An international research team has developed a low-temperature planar perovskite module with an n–i–p architecture, an aperture area of 11 cm2, and a geometrical fill factor of 91%.
“With this work, we show that the scaling-up of high efficient perovskite solar cells to modules is possible without penalizing the efficiency and keeping the hysteresis index low,” researcher Aldo di Carlo told pv magazine.
The manufacturing temperature never exceeds 150 C. This represents an additional step to the industrial exploitation of perovskite photovoltaic technology.
The module was built with 0.09 square-centimeter solar cells.
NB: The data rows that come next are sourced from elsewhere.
Gene list: actin binding (GO:0003779)
Species: Caenorhabditis elegans
Database: WormEnrichr library GO Molecular Function GeneRIF
Set type: genes linked to the term through PubMed papers that mention both

Genes (67):
abl-1, act-1, aipl-1, ani-1, aqp-8, arx-7, asd-2, atn-1, cas-1, cas-2, ccm-3, cdc-42, ced-10, chdp-1, cpna-1, crml-1, cyk-4, daf-6, dapk-1, eff-1, erm-1, fln-1, fos-1, gck-1, gdi-1,
gon-1, grp-1, hlh-2, hmp-1, hmp-2, hmr-1, hsf-1, ina-1, let-23, let-502, lin-39, lit-1, mab-5, mig-10, mig-13, mig-2, msi-1, nurf-1, par-5, pat-10, pat-2, pdr-1, rab-11.1, rbr-2, rhgf-2,
rin-1, rpm-1, rsf-1, sax-3, sem-5, sid-3, sli-1, sup-12, tcc-1, unc-33, unc-40, unc-6, unc-73, unc-87, vab-10, wsp-1, wve-1
Gene list: lpar3
Species: Homo sapiens
Database: Harmonizome dataset GeneRIF Biological Term Annotations
Description: lysophosphatidic acid receptor 3. This gene encodes a member of the G protein-coupled receptor family, as well as the EDG family of proteins. This protein functions as a cellular receptor for lysophosphatidic acid and mediates lysophosphatidic acid-evoked calcium mobilization. This receptor couples predominantly to G(q/11) alpha proteins. [provided by RefSeq, Jul 2008] (NCBI Entrez Gene Database, 23566)
Set type: biological term
Association: gene-biological term associations from literature-supported statements describing functions of genes
Measurement: association by literature curation

Genes (3):
LPAR3, PRKCA, EGFR
Organism: Homo sapiens
Source: ChEA3 tissue library, fibroblast
Content: genes co-expressed with the factor in samples of this tissue

Co-expressed genes (300):
RP11-622A1.1 RP11-265B8.5 ANKFY1 RP1-253B10.1 GABRA6 KARS1P1 MRPL35P3 ANKS6 PDC ZNF12 RP11-737O24.3 RP11-19G24.2 LRRC37A16P BRD7 ZNF552 RP11-386I23.1 RP3-352A20.1 TTC4 B4GALT6 CPEB3 CTD-2545M3.6 KRAS SNRPBP1 CCNE1 RASGRP1
ENDOU RPS24P12 ZNF510 RPL23P10 ASS1P5 RP11-404P21.9 B3GALNT2 EBNA1BP2 HTR7P1 EIF4ENIF1 RPS23P6 SARM1 SLC7A5P1 TJAP1 PUM3 DUXA PRELID3BP8 NHSL2 PTGES3L-AARSD1 PERM1 RPS18P9 AC005189.6 ANKK1 CSTF2 CHKB
FGGY RP11-536C10.1 API5 EXOG HMGN1P26 ANKRD16 RPL36AP53 XPNPEP3 PAIP1 DEPDC5 OTUD1 R3HDM4 ADO RP11-231C14.4 KRIT1 DHDDS RP11-234A1.1 DCBLD1 RP11-19N8.2 CIBAR1 MTND5P13 LETM2 CTC-571O20.1 PRKAB2 LRRC37A13P
SENP6 SMC1B AARSD1 RP11-462B18.1 MRPS28 DBNDD2 RP11-927P21.5 ALX3 RP11-403I13.4 CYTH1 RP11-37J13.1 NR2F6 AC068724.1 LINC00265-2P ILRUN COG7 DAZAP2 SRPK2 USP42 KLHL36 MTMR9LP CTD-2349B8.1 AC141586.5 POLR3H CLASP2
SETD2 DDHD1 UBBP2 ATP2C1 AC093106.4 MTCO1P45 ANKRD9 DCP1A FAM91A1 TBC1D23 MIGA1 MTERF3 LRRC37A6P ADAT1 AL132640.1 CTD-2515H24.1 MZF1 SLC25A12 ZFAND2A POGLUT1 RIOX1 AC079150.2 FAAHP1 PCNA CEP83
TMEM17 WDR45BP1 NLK PRKCE ZNF792 KCNAB1 NPM1P47 AC007326.1 AP000687.1 CASQ2 AL353662.1 ZKSCAN4 RP11-6L6.2 ZNF780B ZMIZ1 PMP2 ADAM9 LMAN2L COX4I1P2 ANKRA2 CYP2W1 RP11-261C10.7 COX4I1 PALS1 SLAIN2
RP11-397G5.2 OGFOD1 PHC3 SACK1E PRRC2C BTNL8 ITIH1 RP11-395C3.1 CRYBB2 CCNYL2 EFNB2 TPRG1 AC024060.1 RP11-10F11.4 INSL3 SLC17A9 RP11-81A1.3 EVI5 LRRC58 CEP290 ETFRF1 C8orf58 PAEP PMM2 IGHVII-23-1
NAP1L5 RPS20P10 ADAMTS4 AC244489.1 TP53 AC138645.2 RP11-331F4.4 ELK3 FARSB ZNF75D AC016549.1 THUMPD3 ARIH1 SLC24A1 PRCC POLR1E AJUBA RP11-56B16.2 CTSW WBP4 POLG AUH EEF1E1 RPL21P43 RBMX2P3
IQCE RP11-529F4.1 ADCK2 RMI2 DHX38 G6PC2 NPIPA8 HERC4 MEMO1 DYNC1LI1 RP1-274L7.4 CNTF AC010980.2 METTL23 POLR3A HACL1 CSNK1A1P1 AK3P3 SCAPER OR8S1 RP11-506B6.7 NPHP3-ACAD11 TWF1 BLACE CHD2
ASCL1 TRIM46 GCNT4 RPL5P17 VSTM1 VPS45 UBAC1 DGKQ EPS15P1 RP11-109N23.6 RP11-309L24.4 CCDC149 SULT2B1 MYO1G EIF3D UGT2B4 MATN2 NSMCE3 RP11-226E21.4 TMEM60 RP11-79P5.3 C1orf174 AC004813.1 ANKRD36B SRD5A2
ATL2 RP11-422P24.9 PIDD1 RP11-603K19.1 ST8SIA6 RFC1 CLK4 RP11-33E24.3 VDAC1 NPIPP1 UNC13D RP11-159F24.2 FAM3B SUMF2 SEC14L1 BFAR SLC36A3 AC004158.1 RP11-613M10.9 EVL FAN1 TAF8 RBM25 PPP1R15B AAR2
GATB DYNLT4 MYO9A CATSPER2P1 MAP1LC3BP1 USP32P2 RAD21 RP11-252P18.1 CMB9-22P13.1 SUPT7L VASH1 RP11-244E17.1 AC091633.2 PRDM6 TPTE2P6 GOLGA8IP RP11-81B10.2 ORMDL1 PLEKHH1 LLNLR-285B5.1 ZNF182 TLNRD1 TMPRSS7 SLTM RIC8B

Transcription factor: FOXD4L1 (forkhead box D4 like 1)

The perovskite solution was deposited at 2,000 rpm with 10 seconds ramp-up to fully cover the substrate without persisting at this speed to prevent the dimethyl sulfoxide (DMSO) solvent from sticking onto the substrate.
“This is avery crucial point, because DMSO was trapped during film formation and formed voids at perovskite-substrate interface, as it has been recently demonstrated for a different p–i–n architecture,” the scientists said. “Moreover, to avoid cracks on the perovskite film, it is very crucial that the velocity of the antisolvent dripping and the distance between substrate and pipet tip.”
The solar module achieved a maximum power conversion efficiency of 19.11% and a stabilized efficiency of 18.7%.
“The reported simple and reproducible method represents an outstanding baseline to be transferred to large-area modules (size ≥100 cm 2 ) by scalable full fabrication procedure out of glove box,” the researchers concluded.
They described their design in “Hysteresis-free Planar Perovskite Solar Module with 19.1% Efficiency by Interfacial Defects Passivation,” which was recently published in RRL Solar. The research group includes scientists from the University of Tor Vergata in Rome, Belgian research institute Imec, and the Swiss Federal Institute of Technology Lausanne (EPFL).